"And dese're yer quarters!" the gold and silver Maximal rat finished with a flourish, tapping a passcode into a keypad. "Dat concludes yer guided tour a' th' Axalon, will dat suffice or should I pull up th' ship's blueprints fer ya as well?"

Dinobot rolled his eyes as the sliding doors wooshed open, revealing a mostly empty chamber, only a berth, a desk, and a black laptop inside. With a glance inside, he grunted and returned his attention to his diminutive tour guide. "That is quite all right, rodent. I can pull up the ship's blueprints any time I wanted in the command center. However, I trust that I am able to change the passcode on the door to something of my own choosing?" he asked, crossing his arms over his chest and arching an eyeridge.

The Maximal just smirked and shrugged, his expression far too flippant for the warrior's liking. "Sure, change it as many times as y'want, lizardlips. Triple encrypt it, fer all I care. Don't mean dat we can't get in if th' need arises, but if it makes y'feel betta', go fer it."

"So, I am to be given the illusion of privacy without actually having it then, hmm?"

The rodent shrugged. "Not my idea. Optimus wants ta be sure he cin trust ya, but until den, he wants ta be able ta keep an eye on ya." The rat smirked then, crossing his arms over his chest and cocking his hips to the side. "Consider yerself lucky, Shredderhead. I wanned ta rig yer room up wit' security cameras. Optimus almos' agreed ta it, but Rhinox convinced 'im I'd abuse 'em." He snorted, following it up with a tilt of his head that suggested a roll of his optics. "As if I'd wanned ta watch a 'flithy piece a' Conware jack 'imself off."

Dinobot wasn't sure what offended him more; the rodent's casual attitude towards his privacy, the implication that he indulged in self-stimulation, or the thought of someone, specifically the short, irreverent mouse, watching him through a camera while he was... hrmmm.

Crossing his arms over his chest, the Saurian rolled his optics and scowled down at the... the ivermin./i He was called Rattrap, wasn't he? For Primus's sake, they hadn't even been formally introduced, what with all the chaos from Dinobot's sudden change of faction and the day's battle. And the damned Maximal had the gall to make lewd comments and insult him at the same time? It was outrageous! It was infuriating! It was...

Intriguing. He must have cracked his head against a rock awfully hard somewhere throughout the course of the day to even consider it, but he couldn't deny it, the rat was... attractive. And his bold, unrepentant attitude got the warrior's gears turning, anger and lust tainting his thoughts. He wasn't sure he wanted to backhand the miniature mech, or tackle him to the ground and show him just what a Predacon was capable of.

"What? Don' gimme dat look," the vermin snorted, taking Dinobot's glare and lack of a verbal response for disapproval. "Ev'ryone's played wit' demselves once or twice, an' anyone who sez otha'wise is eitha' prudish or naïve."

Both. Most definitely both.

"For your information, rodent," the warrior growled, ignoring Rattrap's protests of "hey, I've got a name!" in favor of giving him a little shove. "I have never had a need to self-stimulate. I am a warrior! I do not have the time nor energy to waste on such foolish activities." When the rodent looked ready to protest again, Dinobot pulled his lips back into a snarl and shoved harder, forcing him back against the wall. "You try my patience, you miserable, lecherous, incorrigible little wretch!"

Despite the rough manhandling, the rodent's look of smug perversion stayed firmly in place, daring Dinobot to push one more inch. "So don' encourage me," he leered, pressing his servos against the wall and leaning forward, one eyebrow arched. Primus, but the warrior wanted to smack that grin off his face!
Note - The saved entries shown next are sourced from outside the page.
GO term: translation
Species: Xenopus tropicalis
Database: Gene Ontology annotations
Description: The cellular metabolic process in which a protein is formed, using the sequence of a mature mRNA or circRNA molecule to specify the sequence of amino acids in a polypeptide chain. Translation is mediated by the ribosome, and begins with the formation of a ternary complex between aminoacylated initiator methionine tRNA, GTP, and initiation factor 2, which subsequently associates with the small subunit of the ribosome and an mRNA or circRNA. Translation ends with the release of a polypeptide chain from the ribosome.
Identifier: GO:0006412
Synonyms: protein translation
Parent terms: is a macromolecule biosynthetic process; is a protein metabolic process; part of protein biosynthetic process
Child terms with annotated genes: cytoplasmic translation (66); translational initiation (44); translational elongation (35); translational termination (8); tRNA aminoacylation for protein translation (41); mitochondrial translation (33); maintenance of translational fidelity (1)
Aspect: biological process
Evidence codes: IBA biological aspect of ancestor; IEA electronic annotation; ISS sequence or structural similarity

Genes annotated directly (1):
- mrpl51 (mitochondrial ribosomal protein L51): acts upstream of or within, ISS

Genes annotated directly: acts upstream of or within, IEA | involved in, IBA (22):
mrps14 rpl3 rps2 mrps12 rpl11 rps27l mrpl12 rps14 rps3a mrps11 rps27 rps4x mrpl24 mrrf rpl3l rpl10 rpl12 rps5 mrpl11 mrpl22 mrps7 rps23

Genes annotated directly: acts upstream of or within, IEA (105):
- qars1 (glutaminyl-tRNA synthetase 1)
- mrpl23 (mitochondrial ribosomal protein L23)
- rps18 (ribosomal protein S18)
- rps17 (ribosomal protein S17)
- mrpl33 (mitochondrial ribosomal protein L33)
- mrps21 (mitochondrial ribosomal protein S21)
- rps29 (ribosomal protein S29)
- rpl27a (ribosomal protein L27a)
- rps6 (ribosomal protein S6)
- rpl18 (ribosomal protein L18)
- abce1 (ATP binding cassette subfamily E member 1)
- rps12 (ribosomal protein S12)
- mrpl27 (mitochondrial ribosomal protein L27)
- mrpl35 (mitochondrial ribosomal protein L35)
- rpl23a (ribosomal protein L23a)
- fau (Finkel-Biskis-Reilly murine sarcoma virus (FBR-MuSV) ubiquitously expressed)
- mrpl34 (mitochondrial ribosomal protein L34)
- rps19 (ribosomal protein S19)
- mrpl49 (mitochondrial ribosomal protein L49)
- mrpl32 (mitochondrial ribosomal protein L32)
- rpl14 (ribosomal protein L14)
- rps24 (ribosomal protein S24)
- rpl8 (ribosomal protein L8)
- mrpl16 (mitochondrial ribosomal protein L16)
- mrpl18 (mitochondrial ribosomal protein L18)
- mtrf1 (mitochondrial translational release factor 1)
- rps15a (ribosomal protein S15a)
- rpl9 (ribosomal protein L9)
- mrps30 (mitochondrial ribosomal protein S30)
- mrpl4 (mitochondrial ribosomal protein L4)
- mrps9 (mitochondrial ribosomal protein S9)
- rpl34 (ribosomal protein L34)
- mrps17 (mitochondrial ribosomal protein S17)
- rps11 (ribosomal protein S11)
- rpsa (ribosomal protein SA)
- rpl35 (ribosomal protein L35)
- rpl31 (ribosomal protein L31)
- uba52 (ubiquitin A-52 residue ribosomal protein fusion product 1)
- rpl19 (ribosomal protein L19)
- rpl4 (ribosomal protein L4)
- rpl27 (ribosomal protein L27)
- rps27a (ribosomal protein S27a)
- rpl36 (ribosomal protein L36)
- rps9 (ribosomal protein S9)
- eprs1 (glutamyl-prolyl-tRNA synthetase 1)
- mrps6 (mitochondrial ribosomal protein S6)
- eif1ax (eukaryotic translation initiation factor 1A X-linked)
- mrps10 (mitochondrial ribosomal protein S10)
- mrpl17 (mitochondrial ribosomal protein L17)
- mrpl47 (mitochondrial ribosomal protein L47)
- rpl39 (ribosomal protein L39)
- eef1g (eukaryotic translation elongation factor 1 gamma)
- mrps2l (28S ribosomal protein S2, mitochondrial-like)
- mrps18c (mitochondrial ribosomal protein S18C)
- rpl23 (ribosomal protein L23)
- rpl22l1 (ribosomal protein L22 like 1)
- rps3 (ribosomal protein S3)
- rpl29 (ribosomal protein L29)
- mrpl9 (mitochondrial ribosomal protein L9)
- mrpl30 (mitochondrial ribosomal protein L30)
- mrps23 (mitochondrial ribosomal protein S23)
- mrps18b (mitochondrial ribosomal protein S18B)
- rps16 (ribosomal protein S16)
- rpl10a (ribosomal protein L10a)
- rpl22 (ribosomal protein L22)
- mrpl3 (mitochondrial ribosomal protein L3)
- rpl36a (ribosomal protein L36a)
- mrpl15 (mitochondrial ribosomal protein L15)
- rpl38 (ribosomal protein L38)
- rpl32 (ribosomal protein L32)
- mrpl2 (mitochondrial ribosomal protein L2)
- mrpl19 (mitochondrial ribosomal protein L19)
- nars1 (asparaginyl-tRNA synthetase 1)
- rpl13a (ribosomal protein L13a)
- rpl6 (ribosomal protein L6)
- mettl17 (methyltransferase like 17)
- qrsl1 (QRSL1, glutaminyl-tRNA amidotransferase subunit A)
- rpl15 (ribosomal protein L15)
- rpl5 (ribosomal protein L5)
- rps26 (ribosomal protein S26)
- rps28 (ribosomal protein S28)
- mrps16 (mitochondrial ribosomal protein S16)
- rps21 (ribosomal protein S21)
- rpl17 (ribosomal protein L17)
- rbm6 (RNA binding motif protein 6)
- rpl37a (ribosomal protein L37a)
- mrpl20 (mitochondrial ribosomal protein L20)
- rpl35a (ribosomal protein L35a)
- mrpl37 (mitochondrial ribosomal protein L37)
- rpl21 (ribosomal protein L21)
- rplp2l (60s acidic ribosomal protein p2 like)
- mrpl14 (mitochondrial ribosomal protein L14)
- mrps18a (mitochondrial ribosomal protein S18A)
- rpl26l1 (ribosomal protein L26 like 1)
- rpl28 (ribosomal protein L28)
- rps15 (ribosomal protein S15)
- rpl18a (ribosomal protein L18a)
- mrps5 (mitochondrial ribosomal protein S5)
- rpl13 (ribosomal protein L13)
- mrps15 (mitochondrial ribosomal protein S15)
- rps7 (ribosomal protein S7)
- mrpl13 (mitochondrial ribosomal protein L13)
- rps8 (ribosomal protein S8)
- rpl37 (ribosomal protein L37)
- rps13 (ribosomal protein S13)

Genes annotated directly: involved in, IBA (12):
- 42sp50 (Elongation factor 1 alpha)
- eef1a1 (eukaryotic translation elongation factor 1 alpha 1)
- eef1a1o (eukaryotic translation elongation factor 1 alpha 1, oocyte form)
- eef1a2 (eukaryotic translation elongation factor 1 alpha 2)
- gspt1 (G1 to S phase transition 1)
- hbs1l (HBS1 like translational GTPase)
- mrpl10 (mitochondrial ribosomal protein L10)
- mrpl41 (mitochondrial ribosomal protein L41)
- mrpl52 (mitochondrial ribosomal protein L52)
- mrpl55 (mitochondrial ribosomal protein L55)
- rars1 (arginyl-tRNA synthetase 1)
- srbd1 (S1 RNA binding domain 1)
Gene list: PMC3735949 F3
Species: Homo sapiens
Database: Enrichr library PFOCR Pathways 2023
Study: PMC3735949
Set type: genes read from a pathway figure of a published paper
Resource: https://pfocr.wikipathways.org/

Genes (53):
- MAP3K7 (mitogen-activated protein kinase kinase kinase 7)
- IKBKE (inhibitor of nuclear factor kappa B kinase subunit epsilon)
- MAPK3 (mitogen-activated protein kinase 3)
- MAPK9 (mitogen-activated protein kinase 9)
- CTRL (chymotrypsin like)
- TAB1 (TGF-beta activated kinase 1 (MAP3K7) binding protein 1)
- MAL (mal, T cell differentiation protein (MAL blood group))
- RIPK1 (receptor interacting serine/threonine kinase 1)
- VCAM1 (vascular cell adhesion molecule 1)
- IKBKG (inhibitor of nuclear factor kappa B kinase regulatory subunit gamma)
- IFNB1 (interferon beta 1)
- NFKB2 (nuclear factor kappa B subunit 2)
- PTGS2 (prostaglandin-endoperoxide synthase 2)
- FOS (Fos proto-oncogene, AP-1 transcription factor subunit)
- IRAK4 (interleukin 1 receptor associated kinase 4)
- LY96 (lymphocyte antigen 96)
- CD14 (CD14 molecule)
- TNF (tumor necrosis factor)
- MAP2K6 (mitogen-activated protein kinase kinase 6)
- NFKBIB (NFKB inhibitor beta)
- TBK1 (TANK binding kinase 1)
- TAB2 (TGF-beta activated kinase 1 (MAP3K7) binding protein 2)
- MAPK12 (mitogen-activated protein kinase 12)
- TNFAIP3 (TNF alpha induced protein 3)
- MAP2K4 (mitogen-activated protein kinase kinase 4)
- JUN (Jun proto-oncogene, AP-1 transcription factor subunit)
- CHUK (component of inhibitor of nuclear factor kappa B kinase complex)
- TICAM2 (TIR domain containing adaptor molecule 2)
- IRAK1 (interleukin 1 receptor associated kinase 1)
- MAP2K2 (mitogen-activated protein kinase kinase 2)
- MAPK14 (mitogen-activated protein kinase 14)
- CASP8 (caspase 8)
- IRF3 (interferon regulatory factor 3)
- NFKBIE (NFKB inhibitor epsilon)
- MAPK11 (mitogen-activated protein kinase 11)
- TIRAP (TIR domain containing adaptor protein)
- TRAF3 (TNF receptor associated factor 3)
- MAP3K8 (mitogen-activated protein kinase kinase kinase 8)
- TICAM1 (TIR domain containing adaptor molecule 1)
- IRF7 (interferon regulatory factor 7)
- RELA (RELA proto-oncogene, NF-kB subunit)
- MAP2K1 (mitogen-activated protein kinase kinase 1)
- IRAK3 (interleukin 1 receptor associated kinase 3)
- NOS2 (nitric oxide synthase 2)
- MAPK13 (mitogen-activated protein kinase 13)
- RELB (RELB proto-oncogene, NF-kB subunit)
- FADD (Fas associated via death domain)
- MAP2K7 (mitogen-activated protein kinase kinase 7)
- NFKBIA (NFKB inhibitor alpha)
- MAP2K3 (mitogen-activated protein kinase kinase 3)
- IRF5 (interferon regulatory factor 5)
- IKBKB (inhibitor of nuclear factor kappa B kinase subunit beta)
- REL (REL proto-oncogene, NF-kB subunit)
Organism: Homo sapiens
Source: Rat Genome Database disease ontology annotations
Evidence codes: IAGP association of genotype and phenotype

Genes annotated directly (6):
- DYNC1H1 (dynein cytoplasmic 1 heavy chain 1): IAGP from ClinVar; IAGP from ClinVar PMID:17576681; IAGP from ClinVar PMID:18414213; 5 more
- EP300 (EP300 lysine acetyltransferase): IAGP from ClinVar PMID:28492532
- FAT1 (FAT atypical cadherin 1): IAGP from ClinVar; IAGP from ClinVar PMID:26489027; IAGP from ClinVar PMID:28492532
- ITPR1 (inositol 1,4,5-trisphosphate receptor type 1): IAGP from ClinVar PMID:19423733; IAGP from ClinVar PMID:20437544; IAGP from ClinVar PMID:25741868; 2 more
- KIF26B (kinesin family member 26B): IAGP from ClinVar
- MTCL1 (microtubule crosslinking factor 1): IAGP from ClinVar PMID:23902687

Further genes annotated to more specific terms (66):
ATXN7, NID1, ATXN1, PDYN, TTBK2, MME, PRDM16, SAMD9L, HSPA5, SPG21, AFG3L2, PDIA3, DNMT1, TMEM240, EEF2, STUB1, BECN1, S100B, TRPC3, SPTBN2, HMOX1, ATXN2, PLD3, HYOU1, CACNA1G,
CACNA1A, NPTX1, PNPT1, ATXN8, ZFHX3, PUM1, TBP, ELOVL5, ATXN10, HSPA8, NOP56, DAB1, ATXN8OS, KCNC3, SLC18A2, GRID2, RUBCN, ELOVL4, TGM6, P4HB, NQO1, ATXN3, SLC9A1, CDH1, SMYD3,
TCEAL4, TH, PPP2R2B, THAP11, PRX, CCDC88C, CAMTA1, FGF14, PRKCG, CAMTA2, BEAN1, ATN1, GRM1, KCND3, FAT2, ATP5F1B

Disease: autosomal dominant cerebellar ataxia
A cerebellar ataxia that has material basis in autosomal dominant inheritance.
Identifier: DOID:1441
Parent terms: is a autosomal dominant disease; is a cerebellar ataxia
Child terms with annotated genes: spinocerebellar ataxia 5 (1); spinocerebellar ataxia 1 (1); spinocerebellar ataxia 2 (1); spinocerebellar ataxia 6 (1); spinocerebellar ataxia 4 (1); spinocerebellar ataxia 7 (2); spinocerebellar ataxia 8 (2); spinocerebellar ataxia 10 (1); spinocerebellar ataxia 11 (1); spinocerebellar ataxia 12 (1); spinocerebellar ataxia 13 (1); spinocerebellar ataxia 14 (1); spinocerebellar ataxia 15 (2); spinocerebellar ataxia 17 (9); autosomal dominant cerebellar ataxia, deafness and narcolepsy (1); spinocerebellar ataxia 19/22 (2); spinocerebellar ataxia 21 (1); spinocerebellar ataxia 23 (1); spinocerebellar ataxia 25 (1); spinocerebellar ataxia 26 (1); spinocerebellar ataxia 27A (1); spinocerebellar ataxia 28 (1); spinocerebellar ataxia 29 (1); spinocerebellar ataxia 31 (1); spinocerebellar ataxia 34 (1); spinocerebellar ataxia 35 (1); spinocerebellar ataxia 36 (1); spinocerebellar ataxia 37 (1); spinocerebellar ataxia 38 (1); spinocerebellar ataxia 40 (1); GRID2-related spinocerebellar ataxia (1); nonprogressive cerebellar ataxia with mental retardation (6); dentatorubral-pallidoluysian atrophy (1); spinocerebellar ataxia 27B (1); spinocerebellar ataxia 44 (1); spinocerebellar ataxia 45 (2); spinocerebellar ataxia 46 (2); cerebellar ataxia type 42 (1); cerebellar ataxia type 47 (1); cerebellar ataxia type 41 (1); cerebellar ataxia type 43 (1); cerebellar ataxia type 48 (1); Machado-Joseph disease (5); Spinocerebellar Ataxia 49 (1); Spinocerebellar Ataxia 50 (2); Spinocerebellar Ataxia 51 (1); Spinocerebellar Ataxia 42, Early-Onset, Severe, with Neurodevelopmental Deficits (1)
dendritic spine
Xenopus tropicalis, Gene Ontology annotations

A small, membranous protrusion from a dendrite that forms a postsynaptic compartment, typically receiving input from a single presynapse. They function as partially isolated biochemical and an electrical compartments. Spine morphology is variable:they can be thin, stubby, mushroom, or branched, with a continuum of intermediate morphologies. They typically terminate in a bulb shape, linked to the dendritic shaft by a restriction. Spine remodeling is though to be involved in synaptic plasticity.

Identifier: GO:0043197
Synonyms: dendrite spine
Parent terms: is a neuron spine; is a postsynapse; part of dendrite
Child terms with annotated genes: dendritic spine membrane (9)
Aspect: cellular component
Evidence codes: IBA biological aspect of ancestor; IEA electronic annotation; ISS sequence or structural similarity

Genes annotated directly (1):
- fmr1 (fragile X messenger ribonucleoprotein 1): located in, ISS; IEA

Genes annotated directly: located in, IEA (21):
tenm2 palm abhd17c rph3a cttn homer1 pten nos1 pdlim4 gpm6a abhd17b abr palmd nr1d1 strn sorcs2 cttnbp2 adgrb1 farp1 abhd17a bcr

Genes annotated directly: located in, IEA | is active in, IBA (6):
frmpd4, shank2, arhgap44, ophn1, shank3, kcnd2

Genes annotated directly: is active in, IBA (20):
tanc2 lzts1 gria4 apba3 kcna4 gria3 grid1 lzts3 shank1 gria1 sez6 rhoa grik5l grid2 gria2 kcnd1 kcnd3 apba2 ntrk2 apba1

Further genes annotated to more specific terms (9):
shisa9, gper1, shisa7, trpv1, clcn2, dagla, shisa8, atp6ap2, shisa6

But he mustered up every ounce of control he had and reigned himself in, responding to the challenge with a sneer. "I do not have to explain myself to you, vermin. Now, if you are quite finished, you may scurry off to whatever mousehole you crawled out of, and leave me alone."

"Now, if you will excuse me," he rumbled, schooling his voice into a mild, unaffected tone. To the rat's disbelief, he dropped into a graceful bow and backed into his quarters. As the doors slid shut, he lifted his head, smiled his smoothest, most charming smile, and crooned, "I bid you good day."